◆ What is needed ◆
Write out, word for word, the first line of the data below and every line after it through the one containing "- CG32202 (uncharacterized protein)".

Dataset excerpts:
──────

Gene set: Ino80 complex (GO:0031011)
Organism: Drosophila melanogaster
Source: FlyEnrichr library GO Cellular Component 2018
Set type: genes annotated to a Gene Ontology cellular component

Genes (11):
- rept (reptin)
- pont (pontin)
- Act5C (Actin 5C)
- CG11970 (uncharacterized protein)
- CG12659 (uncharacterized protein)
- Arp5 (Actin-related protein 5)
- CG18004 (uncharacterized protein)
- Ino80 (INO80 complex subunit)
- Arp8 (Actin-related protein 8)
- pho (pleiohomeotic)
- CG32202 (uncharacterized protein)
DCTPP1, DCUN1D2, DCUN1D3, DCUN1D4, DCUN1D5, DCX, DCXR, DCXR-DT, DDAH2, DDB1, DDB2, DDC-AS1, DDHD1, DDIAS, DDIT3, DDO, DDR1, DDX10, DDX17, DDX18, DDX20, DDX23, DDX27, DDX39A, DDX39B,
DDX39B-AS1, DDX3X, DDX41, DDX46, DDX47, DDX49, DDX5, DDX51, DDX55, DDX56, DEAF1, DECR1, DECR2, DEDD, DEDD2, DEF8, DEFB126, DEGS2, DELEC1, DENND10, DENND11, DENND1A, DENND1B, DENND1C, DENND2B,
DENND2C, DENND2D, DENND4A, DENND4B, DENND4C, DENND5B, DENND6B, DENR, DEPDC1B, DEPDC5, DERA, DERL2, DES, DESI1, DESI2, DET1, DFFA, DFFB, DGAT1, DGAT2, DGCR6L, DGKA, DGKD, DGKE, DGKQ,
DGKZ, DGUOK, DHCR7, DHCR7-DT, DHDDS, DHFR2, DHODH, DHPS, DHRS2, DHRS3, DHRS4L1, DHRS9, DHTKD1, DHX15, DHX30, DHX32, DHX33, DHX34, DHX35, DHX36, DHX40, DHX58, DHX8, DHX9, DIAPH1,
DIAPH1-AS1, DIDO1, DIMT1, DIO1, DIO3, DIO3OS, DIP2A, DIP2C, DIPK2A, DIPK2B, DIRAS2, DIS3, DISP3, DKC1, DKFZP434A062, DKK3, DKKL1, DLC1, DLEU2, DLG1, DLG2, DLG3, DLG3-AS1, DLG4, DLG5,
DLGAP1-AS6, DLGAP4, DLGAP4-AS1, DLL1, DLL4, DLST, DLX1, DLX4, DMAC2L, DMKN, DMPK, DMRT2, DMTF1, DMTF1-AS1, DMWD, DMXL1, DNA2, DNAAF1, DNAAF3, DNAAF4, DNAAF4-CCPG1, DNAAF5, DNAAF6, DNAAF8, DNAH17,
DNAI1, DNAI4, DNAJA1, DNAJA2, DNAJA2-DT, DNAJA3, DNAJA4-DT, DNAJB11, DNAJB14, DNAJB2, DNAJB4, DNAJB5, DNAJB5-DT, DNAJB6, DNAJB9, DNAJC1, DNAJC14, DNAJC16, DNAJC17, DNAJC19, DNAJC21, DNAJC25, DNAJC25-GNG10, DNAJC3-DT, DNAJC5,
DNAJC5B, DNAJC7, DNAJC8, DNAJC9, DNAJC9-AS1, DNAL1, DNASE1, DNASE1L1, DNASE1L2, DNER, DNLZ, DNM1, DNM1L, DNM2, DNMBP, DNMT1, DNMT3A, DNPEP, DNPEP-AS1, DNTTIP1, DOC2A, DOC2B, DOCK1, DOCK10, DOCK8,
DOCK9, DOK3, DOK7, DOLK, DONSON, DOP1B, DORIP1, DPAGT1, DPEP1, DPF1, DPF2, DPF3, DPH3, DPH5, DPH5-DT, DPM1, DPM2, DPM3, DPP3, DPP8, DPP9, DPY19L1, DPY19L3, DPY19L3-DT, DPYSL2,
DQX1, DR1, DRAM2, DRAXIN, DRC10, DRC3, DRC4, DRC9, DRG1, DSC2, DSCAM-AS1, DSCAML1, DSCC1, DSEL-AS1, DSG2, DSN1, DSP, DSP-AS1, DST, DSTN, DSTYK, DTD1, DTD2, DTL, DTNA,
DTNA-AS1, DTNB, DTNBP1, DTWD1, DTX1, DTX3L, DTYMK, DUS1L, DUS2, DUS3L, DUSP10, DUSP11, DUSP12, DUSP13B, DUSP16, DUSP18, DUSP22, DUSP23, DUSP3, DUSP4, DUSP5, DUSP6, DUSP8, DUSP9, DUXB,
DVL2, DVL3, DYNC1H1, DYNC1I1, DYNC2I1, DYNC2I2, DYNLL1P6, DYNLRB2, DYNLT1, DYNLT2, DYNLT2B, DYNLT3, DYNLT4, DYNLT5, DYRK1A, DYRK1B, DYRK3, DYRK3-AS1, DYSF, DZIP1L, DZIP3, E2F3, E2F4, E2F6, E2F7,
E2F8, E4F1, EAF1, EAF2, EAPP, EARS2, EBAG9, EBF2, EBI3, EBNA1BP2, EBPL, ECD, ECE1, ECE2, ECH1, ECHDC1, ECI1, ECM1, ECPAS, ECSIT, EDA2R, EDEM1, EDEM2, EDEM3, EDF1,
EDN2, EDN3, EDRF1, EDRF1-DT, EEA1, EEF1A1, EEF1A1P23, EEF1A2, EEF1AKMT3, EEF1B2, EEF1D, EEF1G, EEF2, EEIG1, EEIG2, EEPD1, EFCAB10, EFCAB11, EFCAB14, EFEMP2, EFHC1, EFNA1, EFNA5, EFNB2, EFR3B,
EGF, EGFL7, EGFL8, EGLN1, EGLN2, EGR1, EHBP1, EHBP1L1, EHD1, EHD2, EHD3, EHD4, EHD4-AS1, EHHADH, EHMT1, EID1, EID2B, EIF1, EIF1AX, EIF1B, EIF2A, EIF2AK1, EIF2AK3, EIF2AK3-DT, EIF2AK4,
EIF2B1, EIF2B2, EIF2B3, EIF2B4, EIF2B5, EIF2D, EIF2S1, EIF2S2, EIF3A, EIF3B, EIF3D, EIF3G, EIF3J, EIF3J-DT, EIF3K, EIF3M, EIF4A1, EIF4A2, EIF4A3, EIF4E1B, EIF4E2, EIF4E3, EIF4EBP2, EIF4ENIF1, EIF4G2

Factor: ETV2 (ETS variant transcription factor 2)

──────

◆ Output of the task ◆
Gene set: Ino80 complex (GO:0031011)
Organism: Drosophila melanogaster
Source: FlyEnrichr library GO Cellular Component 2018
Set type: genes annotated to a Gene Ontology cellular component

Genes (11):
- rept (reptin)
- pont (pontin)
- Act5C (Actin 5C)
- CG11970 (uncharacterized protein)
- CG12659 (uncharacterized protein)
- Arp5 (Actin-related protein 5)
- CG18004 (uncharacterized protein)
- Ino80 (INO80 complex subunit)
- Arp8 (Actin-related protein 8)
- pho (pleiohomeotic)
- CG32202 (uncharacterized protein)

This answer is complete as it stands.